WORK INSTRUCTION: Everything in the data below is left aside except the lines from the one containing "Geraniol => Geranial." through the one containing "3-Hydroxy-5-methylhex-4-enoyl-CoA + NAD+"; repeat those exactly.

EXTRACTED ENTRIES:
------------------------------------------------------------------------

A KEGG organism pathway
Organism: Cronobacter turicensis (Prokaryotes > Bacteria > Enterobacteria > Cronobacter)

[Reactions]
  Geraniol => Geranial. Geraniol + NADP+ <=> Geranial + NADPH + H+ (R03581, EC 1.1.1.183). Catalysed by alcohol/geraniol dehydrogenase (NADP+): yjgB (CTU_05090).
  7-Methyl-3-oxo-6-octenoyl-CoA => 5-Methylhex-4-enoyl-CoA. 7-Methyl-3-oxo-6-octenoyl-CoA + CoA <=> 5-Methylhex-4-enoyl-CoA + Acetyl-CoA (R08091, EC 2.3.1.16). Catalysed by acetyl-CoA acyltransferase: fadA (CTU_02760), fadI (CTU_29630).
  (2E)-5-Methylhexa-2,4-dienoyl-CoA => 3-Hydroxy-5-methylhex-4-enoyl-CoA. (2E)-5-Methylhexa-2,4-dienoyl-CoA + H2O <=> 3-Hydroxy-5-methylhex-4-enoyl-CoA (R08093, EC 4.2.1.17). Catalysed by 3-hydroxyacyl-CoA dehydrogenase / enoyl-CoA hydratase / 3-hydroxybutyryl-CoA epimerase: fadJ (CTU_29620); 3-hydroxyacyl-CoA dehydrogenase / enoyl-CoA hydratase / 3-hydroxybutyryl-CoA epimerase / enoyl-CoA isomerase: fadB (CTU_02770).
  3-Hydroxy-5-methylhex-4-enoyl-CoA => 5-Methyl-3-oxo-4-hexenoyl-CoA. 3-Hydroxy-5-methylhex-4-enoyl-CoA + NAD+ <=> 5-Methyl-3-oxo-4-hexenoyl-CoA + NADH + H+ (R08094, EC 1.1.1.35). Catalysed by 3-hydroxyacyl-CoA dehydrogenase / enoyl-CoA hydratase / 3-hydroxybutyryl-CoA epimerase: fadJ; 3-hydroxyacyl-CoA dehydrogenase / enoyl-CoA hydratase / 3-hydroxybutyryl-CoA epimerase / enoyl-CoA isomerase: fadB.
  5-Methyl-3-oxo-4-hexenoyl-CoA => 3-Methylcrotonyl-CoA. 5-Methyl-3-oxo-4-hexenoyl-CoA + CoA <=> 3-Methylcrotonyl-CoA + Acetyl-CoA (R08095, EC 2.3.1.16). Catalysed by acetyl-CoA acyltransferase: fadA, fadI.
  cis-2-Methyl-5-isopropylhexa-2,5-dienoyl-CoA => 3-Hydroxy-2,6-dimethyl-5-methylene-heptanoyl-CoA. cis-2-Methyl-5-isopropylhexa-2,5-dienoyl-CoA + H2O <=> 3-Hydroxy-2,6-dimethyl-5-methylene-heptanoyl-CoA (R06411, EC 4.2.1.17). Catalysed by 3-hydroxyacyl-CoA dehydrogenase / enoyl-CoA hydratase / 3-hydroxybutyryl-CoA epimerase: fadJ; 3-hydroxyacyl-CoA dehydrogenase / enoyl-CoA hydratase / 3-hydroxybutyryl-CoA epimerase / enoyl-CoA isomerase: fadB.
  trans-2-Methyl-5-isopropylhexa-2,5-dienoyl-CoA => 3-Hydroxy-2,6-dimethyl-5-methylene-heptanoyl-CoA. trans-2-Methyl-5-isopropylhexa-2,5-dienoyl-CoA + H2O <=> 3-Hydroxy-2,6-dimethyl-5-methylene-heptanoyl-CoA (R06412, EC 4.2.1.17). Catalysed by 3-hydroxyacyl-CoA dehydrogenase / enoyl-CoA hydratase / 3-hydroxybutyryl-CoA epimerase: fadJ; 3-hydroxyacyl-CoA dehydrogenase / enoyl-CoA hydratase / 3-hydroxybutyryl-CoA epimerase / enoyl-CoA isomerase: fadB.
  Nerol => cis-Citral. Nerol + NADP+ <=> cis-Citral + NADPH + H+ (R08083, EC 1.1.1.183). Catalysed by alcohol/geraniol dehydrogenase (NADP+): yjgB.

The pathway described above: Pinene, camphor and geraniol degradation - Cronobacter turicensis
KEGG pathway ctu00907
Class: Metabolism > Metabolism of terpenoids and polyketides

------------------------------------------------------------------------

ANSWER SPACE:
  Geraniol => Geranial. Geraniol + NADP+ <=> Geranial + NADPH + H+ (R03581, EC 1.1.1.183). Catalysed by alcohol/geraniol dehydrogenase (NADP+): yjgB (CTU_05090).
  7-Methyl-3-oxo-6-octenoyl-CoA => 5-Methylhex-4-enoyl-CoA. 7-Methyl-3-oxo-6-octenoyl-CoA + CoA <=> 5-Methylhex-4-enoyl-CoA + Acetyl-CoA (R08091, EC 2.3.1.16). Catalysed by acetyl-CoA acyltransferase: fadA (CTU_02760), fadI (CTU_29630).
  (2E)-5-Methylhexa-2,4-dienoyl-CoA => 3-Hydroxy-5-methylhex-4-enoyl-CoA. (2E)-5-Methylhexa-2,4-dienoyl-CoA + H2O <=> 3-Hydroxy-5-methylhex-4-enoyl-CoA (R08093, EC 4.2.1.17). Catalysed by 3-hydroxyacyl-CoA dehydrogenase / enoyl-CoA hydratase / 3-hydroxybutyryl-CoA epimerase: fadJ (CTU_29620); 3-hydroxyacyl-CoA dehydrogenase / enoyl-CoA hydratase / 3-hydroxybutyryl-CoA epimerase / enoyl-CoA isomerase: fadB (CTU_02770).
  3-Hydroxy-5-methylhex-4-enoyl-CoA => 5-Methyl-3-oxo-4-hexenoyl-CoA. 3-Hydroxy-5-methylhex-4-enoyl-CoA + NAD+ <=> 5-Methyl-3-oxo-4-hexenoyl-CoA + NADH + H+ (R08094, EC 1.1.1.35). Catalysed by 3-hydroxyacyl-CoA dehydrogenase / enoyl-CoA hydratase / 3-hydroxybutyryl-CoA epimerase: fadJ; 3-hydroxyacyl-CoA dehydrogenase / enoyl-CoA hydratase / 3-hydroxybutyryl-CoA epimerase / enoyl-CoA isomerase: fadB.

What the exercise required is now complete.